[[ EXERCISE MATERIAL open ]]

Organism: Homo sapiens
Source: Harmonizome dataset GO Cellular Component Annotations 2025
Set type: cellular component
Association: gene-cellular component associations from curated gene annotations
Measurement: association by literature curation

Genes (1311):
AATF ABCB8 ABCC4 ABHD14B ABHD4 ABHD5 ABL1 ABT1 ABTB1 ACADVL ACSL3 ACSL4 ACSL5 ACTG1 ACTN2 ACTR6 ADAD1 ADAD2 ADAM8 ADAR ADARB1 ADARB2 ADD1 ADD2 ADD3
ADIG AEN AFG2A AFG2B AGPAT5 AIFM2 AIRIM AK6 AK8 AKAP11 AKAP4 AKAP8 AKAP9 ALDH3B2 ALDOC ALKBH2 ALOX15 ALOX15B ALPK3 AMBRA1 AMOTL2 ANAPC11 ANAPC5 ANAPC7 ANG
ANK1 ANKFN1 ANKRD53 ANP32B ANXA11 ANXA2 AOPEP APEX1 APTX ARAP1 ARFGEF1 ARFIP2 ARHGDIA ARHGDIB ARHGEF2 ARID5A ARL14EP ARL2 ARL4A ARTN ASAP1 ATF3 ATF6B ATM ATP8B2
ATXN1 ATXN1L ATXN3 AUP1 AURKA AURKB AURKC AXIN1 BASP1 BATF3 BAZ1B BAZ2A BCAP31 BCKDHB BCL2L10 BCL6 BEND3 BFSP2 BICD1 BIN1 BIN2 BLM BMAL2 BMS1 BNC1
BNIP2 BOP1 BRCA1 BRD4 BRIX1 BRME1 BRWD1 BSCL2 BUB1B BUD23 BYSL C14orf39 C15orf62 C18orf32 C1D C1orf146 C2CD4A C6orf89 CALD1 CALR CAMKMT CAPN3 CAPRIN1 CAPZA1 CAPZB
CASK CASP1 CASP2 CASP8 CAV1 CBX1 CBX3 CBX5 CBY1 CCAR2 CCDC110 CCDC137 CCDC146 CCDC66 CCDC78 CCDC86 CCND2 CCNO CCNT1 CCNY CCSAP CCT3 CD180 CD1E CDC14A
CDC14C CDC20 CDC20B CDC27 CDC42BPA CDC42BPB CDC42BPG CDC42EP1 CDC42EP2 CDC42EP3 CDC42EP4 CDC42EP5 CDC6 CDCA2 CDCA5 CDCA7L CDCA8 CDK4 CDK5RAP2 CDK5RAP3 CDK8 CDKN2A CDKN2AIP CDPF1 CDYL
CEBPA CEMIP2 CENPB CENPE CENPF CENPH CENPP CEP152 CEP295 CEP85 CERKL CES1 CFAP276 CFAP58 CHAMP1 CHD3 CHD7 CHKA CHP2 CHRM2 CHRNA3 CIAO2B CIAPIN1 CIDEA CIDEB
CIDEC CIMAP1A CIMAP1B CIMAP1C CIMAP1D CIP2A CIPC CKAP2 CKAP4 CKAP5 CLDN11 CLN6 CLOCK CLSTN3 CLTC CLTCL1 CLU CMPK1 CNKSR3 CNN1 CNN2 CNOT7 CNTD1 COG7 COIL
COX10 COX7A2L CPNE3 CPT2 CR1 CRADD CSNK1A1 CSNK1D CSPP1 CSTB CTCF CTCFL CTDNEP1 CTDP1 CTTN CUTC CYB561A3 CYB5R3 CYLD DAPK3 DBN1 DBNL DCAF13 DCTN1 DCTN3
DCUN1D5 DCX DDB1 DDRGK1 DDX11 DDX18 DDX20 DDX23 DDX24 DDX27 DDX28 DDX47 DDX5 DDX50 DDX53 DDX54 DDX55 DDX56 DEDD DEDD2 DEK DEUP1 DFFB DGAT2 DGKQ
DHRS3 DHRSX DHX33 DHX37 DHX9 DIAPH2 DIMT1 DIS3 DKC1 DNAAF2 DNAAF5 DNAI1 DNAJB9 DNAJC2 DNAJC21 DNAJC5 DNMBP DNTTIP1 DNTTIP2 DOCK4 DSN1 DTL DUX4 DYNC2I2 DYNLL1
DYNLL2 DYNLT4 DYRK1A DYRK1B DYRK2 DYRK3 DYRK4 E2F5 E2F8 EBNA1BP2 EDA EDF1 EEF1A1 EEF1AKMT3 EEF1E1 EHD1 EID3 EIF2AK2 EIF3A EIF4A3 EIF4EBP2 EIF4G1 EIF4G3 ELL3 ELP3
EMD EMG1 EML3 EMX1 EN2 ENDOV EPB41 EPB41L1 EPB41L2 EPB41L3 EPB41L4A EPB41L4B EPB41L5 EPB42 EPC1 EPPK1 ERC1 ERCC2 ERCC6 ERGIC2 ERI1 ESCO1 ESCO2 ETV4 ETV6
EWSR1 EXOSC1 EXOSC10 EXOSC2 EXOSC3 EXOSC4 EXOSC5 EXOSC6 EXOSC7 EXOSC8 EXOSC9 EZH2 FAAH2 FAAP20 FABP4 FAF2 FAM193B FAM32A FAM9B FANCD2 FANCE FBL FBLL1 FBXL22 FBXO11
FBXO25 FBXO5 FBXW7 FCF1 FEN1 FERMT3 FGF18 FGR FHOD1 FIG4 FILIP1 FIRRM FLII FLNA FMN2 FMNL3 FMR1 FOXI1 FRG1 FRMD3 FRMD5 FSAF1 FSCN1 FSCN3 FTSJ3
FUS FXR1 FYTTD1 G0S2 GABRG3 GAPDH GCFC2 GCN1 GEMIN2 GEMIN4 GET3 GET4 GIMAP2 GIMAP7 GJB4 GLE1 GLI2 GLI3 GNAI1 GNAI3 GNL2 GNL3 GNL3L GOLGA3 GON7
GORAB GPATCH4 GPER1 GPRC5A GPRC5B GRWD1 GSN GTF2B GTF2H5 GTF3C1 GTPBP4 GYS2 GZF1 H1-10 H1-5 H1-8 HABP4 HAP1 HASPIN HAUS7 HDHD3 HEATR1 HEPACAM2 HID1 HILPDA
HINFP HINT1 HIP1 HIRIP3 HJURP HMGB2 HMMR HNRNPR HOMEZ HORMAD1 HORMAD2 HOXA13 HOXD9 HP1BP3 HRNR HSD17B11 HSD17B13 HSD3B1 HSD3B2 HSD3B7 HSF2BP HSPA14 HSPB1 HTD2 HTRA2
IDH3G IER5 IFI16 IFI35 IFT88 IGF1R IGF2BP2 IKBIP ILF2 ILF3 IMP4 INCENP INKA2 INO80B INO80E INTS4 INTS7 IPPK IRAK1 IRGC ISG20 ITGB1BP1 ITGB4 ITPKA ITPKB
JMJD6 JTB JUP KANK1 KANK3 KANK4 KAT5 KAT6A KAT7 KAT8 KATNA1 KATNAL1 KATNAL2 KATNB1 KATNBL1 KDM7A KIAA0319L KIF11 KIF16B KIF18B KIF20A KIF20B KIF23 KIF2A KIF2B
KIF2C KIF9 KLF6 KLHL41 KLHL7 KLLN KMT5B KRI1 KRR1 KRT1 KRT10 KRT12 KRT13 KRT14 KRT15 KRT16 KRT17 KRT18 KRT19 KRT20 KRT23 KRT24 KRT25 KRT26 KRT27
KRT28 KRT31 KRT32 KRT33A KRT33B KRT34 KRT35 KRT37 KRT38 KRT39 KRT40 KRT77 KRT9 L3MBTL1 L3MBTL3 LARP4B LAS1L LCA5 LDAF1 LDAH LDB2 LDB3 LDOC1 LETMD1 LIAT1
LIN28A LIN28B LIPE LLGL1 LLPH LMBR1 LMOD1 LMOD2 LMOD3 LOC100653049 LONP1 LPCAT1 LPCAT2 LPXN LRPPRC LRRC10 LRRFIP1 LRWD1 LSM6 LYAR MACF1 MACROD2 MACROH2A1 MAD1L1 MAD2L1BP
MAD2L2 MAEA MAGED2 MAK16 MAP1S MAP7D1 MAPK1 MAPK3 MAPKBP1 MAPRE1 MARK1 MARS1 MBD4 MBD5 MBD6 MBIP MCF2 MCIDAS MCM10 MCM3 MCM7 MCRS1 MDC1 MDFIC MDM2
MDN1 MEAF6 MEAK7 MED27 MEI4 METTL1 METTL18 METTL22 METTL5 MFHAS1 MIF4GD MKI67 MKS1 MLH1 MMS19 MNDA MNX1 MOB2 MORF4L2 MPHOSPH10 MPHOSPH6 MPHOSPH8 MPP2 MPZL2 MRM2
MRPL13 MRPL40 MRPS15 MRPS27 MRPS31 MRPS34 MRPS7 MRPS9 MRTO4 MSH4 MSN MTCL1 MTUS1 MTX2 MVP MXI1 MYBBP1A MYC MYCL MYCN MYG1 MYL2 MYO10 MYO1E MYSM1
MZT1 MZT2A MZT2B N4BP1 NAA10 NAA50 NACC2 NANOG NANOS1 NAT10 NCAPG NCK1 NCOA3 NEDD9 NEFH NEK11 NF2 NFX1 NGDN NIFK NIN NIP7 NKRF NLE1 NLRP1
NLRP2B NLRP5 NMD3 NOAZFP NOC2L NOC3L NOC4L NOD2 NOL10 NOL11 NOL12 NOL3 NOL6 NOL7 NOL8 NOL9 NOLC1 NOM1 NOP14 NOP16 NOP2 NOP53 NOP56 NOP58 NOP9
NOVA1 NOX4 NPM1 NPM2 NPM3 NR0B1 NRDE2 NRIP1 NRXN1 NSD2 NSDHL NSF NSUN2 NSUN5 NUB1 NUCKS1 NUDC NUDT16 NUFIP1 NUFIP2 NUMA1 NUP153 NUSAP1 NVL NWD1
OARD1 OAS1 OASL OR6C6 ORC4 OSBP OSBPL2 P3H4 P4HB PA2G4 PAFAH1B2 PAK1IP1 PANO1 PARN PARP1 PARP10 PARP2 PARP3 PARVG PAX9 PCDH1 PCLO PDCD11 PDHA1 PDHA2
PDK3 PDLIM1 PDLIM4 PDS5A PDS5B PECAM1 PELP1 PES1 PHF2 PHF6 PHF8 PHLDA1 PHLDB2 PIDD1 PIH1D1 PIK3CB PIMREG PIN4 PINK1 PINX1 PISD PKMYT1 PKP4 PLA2G4C PLEC
PLEKHM1 PLEKHN1 PLIN1 PLIN2 PLIN3 PLIN4 PLIN5 PLK1 PLK3 PLK4 PLSCR1 PM20D1 PMEPA1 PML PNKP PNMA1 PNO1 PNPLA1 PNPLA2 PNPLA3 PNPLA4 PNPLA5 PODXL POLA1 POLGARF
POLN POLR1A POLR1B POLR1E POLR1G POLR2A POMT2 POP5 POP7 POTEF POU2F3 PPID PPL PPM1B PPM1D PPM1E PPP1CC PPP1R12A PPP1R7 PRC1 PRDM1 PRDM5 PREPL PRKDC PRKRIP1
PRMT6 PRR19 PSIP1 PSMA6 PSMD10 PSRC1 PTBP1 PTH1R PTK2 PTPN6 PTPRJ PUM3 PWP1 PYCARD PYDC1 PYDC2 PYHIN1 PYM1 RAB18 RAB33B RAB3GAP1 RAB40A RAB40C RAB5C RAB7A
RAB8A RABGEF1 RAC2 RACGAP1 RAD17 RAD21 RAD21L1 RAD51 RAD51AP1 RAN RAP1B RARA RARS1 RASL11A RBBP5 RBIS RBL2 RBM10 RBM15B RBM19 RBM28 RBM34 RBM4 RBM7 RBMX2
RBMY1B RBMY1D RBMY1E RBMY1F RBP1 RBPJ RCAN2 RCC1 RCL1 RDH10 RDM1 REC114 RECQL RECQL4 RECQL5 RELA RELT REPIN1 RETREG1 REXO2 REXO4 REXO5 RGCC RGS12 RGS14
RHNO1 RHOBTB1 RHOBTB2 RHOF RHOG RIOX1 RIOX2 RIPK2 RIPOR2 RMP64 RNASE1 RNF138 RNF169 RNF20 RNF213 ROCK1 ROCK2 RORA RPAP2 RPF1 RPF2 RPL10L RPL11 RPL13A RPL15
RPL18 RPL19 RPL23 RPL23A RPL26 RPL27 RPL3 RPL34 RPL35 RPL36 RPL36A RPL3L RPL4 RPL5 RPL7 RPL7A RPL9 RPP14 RPP38 RPS10 RPS11 RPS13 RPS14 RPS17 RPS18
RPS19 RPS19BP1 RPS2 RPS23 RPS25 RPS26 RPS27 RPS27A RPS28 RPS29 RPS3 RPS3A RPS4X RPS4Y1 RPS5 RPS6 RPS6KA3 RPS6KA6 RPS7 RPS9 RRAD RRBP1 RRN3 RRP12 RRP1B
RRP36 RRP7A RRP8 RRP9 RRS1 RSAD2 RSL1D1 RSL24D1 RUNX3 RXRB S100A12 S100A13 S100A8 S100A9 SAC3D1 SACK1D SALL1 SAP30L SAPCD2 SASS6 SAXO1 SAXO2 SBDS SCAF11 SCCPDH
SCD SCN5A SDAD1 SDCBP SDCBP2 SDHA SDHAF2 SDR16C5 SELENBP1 SELENOO SENP3 SEPTIN12 SEPTIN14 SERP1 SERPINA2 SERPINB13 SET SETD2 SETD7 SETMAR SETSIP SF1 SF3B1 SF3B3 SFR1
SH3PXD2A SH3PXD2B SHLD1 SHLD2 SHLD3 SHOC1 SHQ1 SHROOM2 SHROOM3 SIRT1 SIRT2 SIRT6 SIRT7 SIX1 SLBP SLC29A2 SLC30A5 SLC30A9 SMARCA4 SMARCA5 SMARCB1 SMC1A SMC3 SMG6 SMTN
SMUG1 SNAP25 SNAPC1 SNAPC3 SNAPC5 SNRNP35 SNTG1 SNU13 SNX15 SOX30 SP100 SPART SPATA13 SPATA18 SPATA22 SPATS2L SPC24 SPG11 SPICE1 SPNS1 SPPL2A SPRY2 SPTBN1 SPTY2D1 SQSTM1
SRP19 SRP54 SRP68 SRPK2 SRSF5 SRSF9 STAG2 STAG3 STAT1 STK24 STOM STON2 STPG3 SUB1 SUMO1 SURF2 SURF6 SUV39H1 SUZ12 SYCE1 SYCE2 SYCE3 SYCP1 SYN1 SYNE1
TAF1 TAF13 TAF15 TAF1B TAF1C TAF1D TAF5 TAOK2 TARDBP TBCA TBCC TBL3 TCEA1 TCHH TCIM TCOF1 TEC TENM1 TENT4A TENT4B TERF1 TERT TEX11 TEX12 TFIP11
THAP2 THUMPD3 TMA16 TMEM179B TMEM65 TMOD1 TMOD2 TMOD3 TMOD4 TMT1A TNIK TNPO1 TOP1 TOP2A TOP2B TOPBP1 TOX4 TP53 TP53TG5 TPM1 TPM3 TPM4 TPX2 TRA2A TRAF6
TRAIP TRIM27 TRIM68 TRIP13 TRIP6 TRMT10A TSC1 TSG101 TSPYL1 TSPYL2 TSR1 TTC3 TTF1 TTK TUBA4A TUBB TUBB4B TUBG1 TUBG2 TUBGCP3 TULP3 TUT1 TUT4 TWIST2 TXK
TXN2 UBA2 UBE2G2 UBE2T UBLCP1 UBTF UBXN8 UCHL5 UHRF1 UPF3A UPF3B URB1 URB2 USP14 USP17L24 USP36 UTP11 UTP14A UTP14C UTP15 UTP18 UTP20 UTP23 UTP25 UTP3
UTP4 UTP6 UTRN UVSSA UXT VCAM1 VCL VCP VCX VCX3A VCX3B VHL VIM VMP1 VPS13A VPS13C VPS51 VRK1 WAPL WASF1 WASHC2A WASHC2C WDFY1 WDFY3 WDR12
WDR3 WDR43 WDR46 WDR55 WDR74 WDR75 WDR82 WEE1 WNK1 WRN XNDC1N XPC XPO1 XPO6 XRCC1 XRCC5 XRCC6 XRN2 YY1AP1 ZAR1 ZAR1L ZBED6 ZBTB14 ZBTB33 ZC3H12A
ZC3H14 ZCCHC4 ZCCHC7 ZCCHC8 ZCCHC9 ZEB2 ZFC3H1 ZFP69B ZFP91 ZFX ZFY ZFYVE1 ZMYND8 ZNF146 ZNF16 ZNF175 ZNF202 ZNF207 ZNF276 ZNF300 ZNF346 ZNF354A ZNF367 ZNF397 ZNF432
ZNF506 ZNF554 ZNF593 ZNF622 ZNF641 ZNF655 ZNF692 ZNF771 ZPR1 ZW10 ZZZ3

Gene set: intracellular membraneless organelle
Link: http://amigo.geneontology.org/amigo/term/GO:0043232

[[ EXERCISE MATERIAL closed ]]

● **ASSIGNMENT**: From the first line of the data above to the line containing "ANK1 ANKFN1 ANKRD53", repeat everything exactly and add nothing.

● **EXERCISE SOLUTION**:
Organism: Homo sapiens
Source: Harmonizome dataset GO Cellular Component Annotations 2025
Set type: cellular component
Association: gene-cellular component associations from curated gene annotations
Measurement: association by literature curation

Genes (1311):
AATF ABCB8 ABCC4 ABHD14B ABHD4 ABHD5 ABL1 ABT1 ABTB1 ACADVL ACSL3 ACSL4 ACSL5 ACTG1 ACTN2 ACTR6 ADAD1 ADAD2 ADAM8 ADAR ADARB1 ADARB2 ADD1 ADD2 ADD3
ADIG AEN AFG2A AFG2B AGPAT5 AIFM2 AIRIM AK6 AK8 AKAP11 AKAP4 AKAP8 AKAP9 ALDH3B2 ALDOC ALKBH2 ALOX15 ALOX15B ALPK3 AMBRA1 AMOTL2 ANAPC11 ANAPC5 ANAPC7 ANG
ANK1 ANKFN1 ANKRD53 ANP32B ANXA11 ANXA2 AOPEP APEX1 APTX ARAP1 ARFGEF1 ARFIP2 ARHGDIA ARHGDIB ARHGEF2 ARID5A ARL14EP ARL2 ARL4A ARTN ASAP1 ATF3 ATF6B ATM ATP8B2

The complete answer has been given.